▸ Problem requirements
Copy out the lines of the records below, and only those lines, from the one with "Class: Genetic Information" through the one with "- recQ (AB0870_01535): DNA", exactly as they appear.

===============

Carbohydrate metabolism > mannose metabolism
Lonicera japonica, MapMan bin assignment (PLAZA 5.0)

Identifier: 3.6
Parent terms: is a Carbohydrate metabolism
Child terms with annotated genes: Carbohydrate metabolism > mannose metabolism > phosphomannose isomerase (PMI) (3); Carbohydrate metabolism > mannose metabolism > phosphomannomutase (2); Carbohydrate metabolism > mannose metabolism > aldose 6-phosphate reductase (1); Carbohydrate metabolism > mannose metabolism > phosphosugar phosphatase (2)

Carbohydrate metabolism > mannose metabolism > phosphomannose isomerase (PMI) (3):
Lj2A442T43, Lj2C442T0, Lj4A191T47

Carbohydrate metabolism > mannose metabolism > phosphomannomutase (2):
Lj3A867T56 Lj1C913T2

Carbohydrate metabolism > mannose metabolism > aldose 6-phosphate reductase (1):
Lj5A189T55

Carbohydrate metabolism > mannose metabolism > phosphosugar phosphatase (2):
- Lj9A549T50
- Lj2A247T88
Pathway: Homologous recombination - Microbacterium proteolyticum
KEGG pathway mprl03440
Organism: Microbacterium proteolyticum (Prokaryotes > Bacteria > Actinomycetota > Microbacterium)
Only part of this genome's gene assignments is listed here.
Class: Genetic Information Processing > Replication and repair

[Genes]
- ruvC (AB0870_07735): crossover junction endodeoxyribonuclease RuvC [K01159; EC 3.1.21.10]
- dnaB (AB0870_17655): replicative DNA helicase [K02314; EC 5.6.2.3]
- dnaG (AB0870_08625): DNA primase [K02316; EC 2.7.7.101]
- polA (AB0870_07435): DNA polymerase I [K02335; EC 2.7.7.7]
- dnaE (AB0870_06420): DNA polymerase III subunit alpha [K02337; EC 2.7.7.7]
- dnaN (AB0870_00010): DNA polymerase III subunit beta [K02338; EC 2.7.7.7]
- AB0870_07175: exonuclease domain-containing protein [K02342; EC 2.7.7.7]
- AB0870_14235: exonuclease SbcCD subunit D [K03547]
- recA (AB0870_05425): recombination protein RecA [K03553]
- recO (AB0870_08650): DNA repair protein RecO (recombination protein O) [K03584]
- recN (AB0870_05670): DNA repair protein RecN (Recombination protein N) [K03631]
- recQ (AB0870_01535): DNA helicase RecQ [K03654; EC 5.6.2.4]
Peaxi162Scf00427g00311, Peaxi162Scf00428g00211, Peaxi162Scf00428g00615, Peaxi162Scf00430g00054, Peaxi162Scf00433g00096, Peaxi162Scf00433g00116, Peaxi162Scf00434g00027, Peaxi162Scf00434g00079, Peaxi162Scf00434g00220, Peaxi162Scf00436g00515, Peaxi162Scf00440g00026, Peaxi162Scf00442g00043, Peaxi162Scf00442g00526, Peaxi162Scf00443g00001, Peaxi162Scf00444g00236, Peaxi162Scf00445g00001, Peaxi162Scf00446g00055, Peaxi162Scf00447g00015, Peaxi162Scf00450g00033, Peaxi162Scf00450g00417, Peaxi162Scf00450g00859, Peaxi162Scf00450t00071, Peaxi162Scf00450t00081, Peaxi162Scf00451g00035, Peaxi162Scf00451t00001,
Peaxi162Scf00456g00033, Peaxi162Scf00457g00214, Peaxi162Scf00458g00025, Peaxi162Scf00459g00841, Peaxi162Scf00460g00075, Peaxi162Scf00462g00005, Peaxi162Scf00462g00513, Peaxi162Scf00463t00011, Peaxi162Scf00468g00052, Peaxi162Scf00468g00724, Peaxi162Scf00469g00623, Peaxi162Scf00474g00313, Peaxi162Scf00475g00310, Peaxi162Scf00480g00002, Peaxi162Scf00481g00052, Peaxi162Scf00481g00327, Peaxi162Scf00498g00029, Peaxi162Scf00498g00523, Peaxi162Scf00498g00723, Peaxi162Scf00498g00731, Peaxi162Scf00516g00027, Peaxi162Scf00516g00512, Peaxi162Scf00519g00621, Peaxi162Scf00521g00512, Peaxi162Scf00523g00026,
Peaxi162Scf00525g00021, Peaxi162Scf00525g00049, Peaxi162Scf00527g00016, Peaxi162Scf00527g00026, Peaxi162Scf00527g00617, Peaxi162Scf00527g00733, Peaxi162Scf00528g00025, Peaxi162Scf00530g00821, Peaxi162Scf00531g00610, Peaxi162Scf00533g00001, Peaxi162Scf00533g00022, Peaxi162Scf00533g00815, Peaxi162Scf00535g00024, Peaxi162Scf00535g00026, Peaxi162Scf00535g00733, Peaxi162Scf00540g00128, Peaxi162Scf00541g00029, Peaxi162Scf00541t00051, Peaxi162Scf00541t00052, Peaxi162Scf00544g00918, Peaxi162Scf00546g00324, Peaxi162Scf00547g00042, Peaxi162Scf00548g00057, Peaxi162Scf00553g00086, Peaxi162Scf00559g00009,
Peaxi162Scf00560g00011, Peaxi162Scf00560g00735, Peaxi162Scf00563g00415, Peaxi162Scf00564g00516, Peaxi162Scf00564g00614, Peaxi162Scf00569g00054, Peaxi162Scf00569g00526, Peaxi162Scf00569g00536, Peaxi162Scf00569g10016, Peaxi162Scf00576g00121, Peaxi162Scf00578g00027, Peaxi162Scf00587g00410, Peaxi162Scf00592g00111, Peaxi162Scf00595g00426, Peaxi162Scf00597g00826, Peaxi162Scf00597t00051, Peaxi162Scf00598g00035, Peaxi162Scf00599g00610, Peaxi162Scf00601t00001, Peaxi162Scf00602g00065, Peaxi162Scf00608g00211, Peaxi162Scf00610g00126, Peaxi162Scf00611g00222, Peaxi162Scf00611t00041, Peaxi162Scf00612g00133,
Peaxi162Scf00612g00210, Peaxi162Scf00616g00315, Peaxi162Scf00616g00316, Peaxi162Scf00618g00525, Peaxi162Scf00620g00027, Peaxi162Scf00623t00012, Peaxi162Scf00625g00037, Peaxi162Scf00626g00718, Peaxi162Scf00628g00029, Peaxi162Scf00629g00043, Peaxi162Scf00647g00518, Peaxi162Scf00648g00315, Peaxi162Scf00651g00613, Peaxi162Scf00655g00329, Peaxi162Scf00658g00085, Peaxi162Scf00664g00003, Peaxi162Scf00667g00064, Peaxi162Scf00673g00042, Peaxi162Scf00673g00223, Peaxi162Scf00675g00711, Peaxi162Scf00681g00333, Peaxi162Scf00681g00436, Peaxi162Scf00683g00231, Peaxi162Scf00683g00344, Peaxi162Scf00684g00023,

===============

▸ Output for this task
Class: Genetic Information Processing > Replication and repair

[Genes]
- ruvC (AB0870_07735): crossover junction endodeoxyribonuclease RuvC [K01159; EC 3.1.21.10]
- dnaB (AB0870_17655): replicative DNA helicase [K02314; EC 5.6.2.3]
- dnaG (AB0870_08625): DNA primase [K02316; EC 2.7.7.101]
- polA (AB0870_07435): DNA polymerase I [K02335; EC 2.7.7.7]
- dnaE (AB0870_06420): DNA polymerase III subunit alpha [K02337; EC 2.7.7.7]
- dnaN (AB0870_00010): DNA polymerase III subunit beta [K02338; EC 2.7.7.7]
- AB0870_07175: exonuclease domain-containing protein [K02342; EC 2.7.7.7]
- AB0870_14235: exonuclease SbcCD subunit D [K03547]
- recA (AB0870_05425): recombination protein RecA [K03553]
- recO (AB0870_08650): DNA repair protein RecO (recombination protein O) [K03584]
- recN (AB0870_05670): DNA repair protein RecN (Recombination protein N) [K03631]
- recQ (AB0870_01535): DNA helicase RecQ [K03654; EC 5.6.2.4]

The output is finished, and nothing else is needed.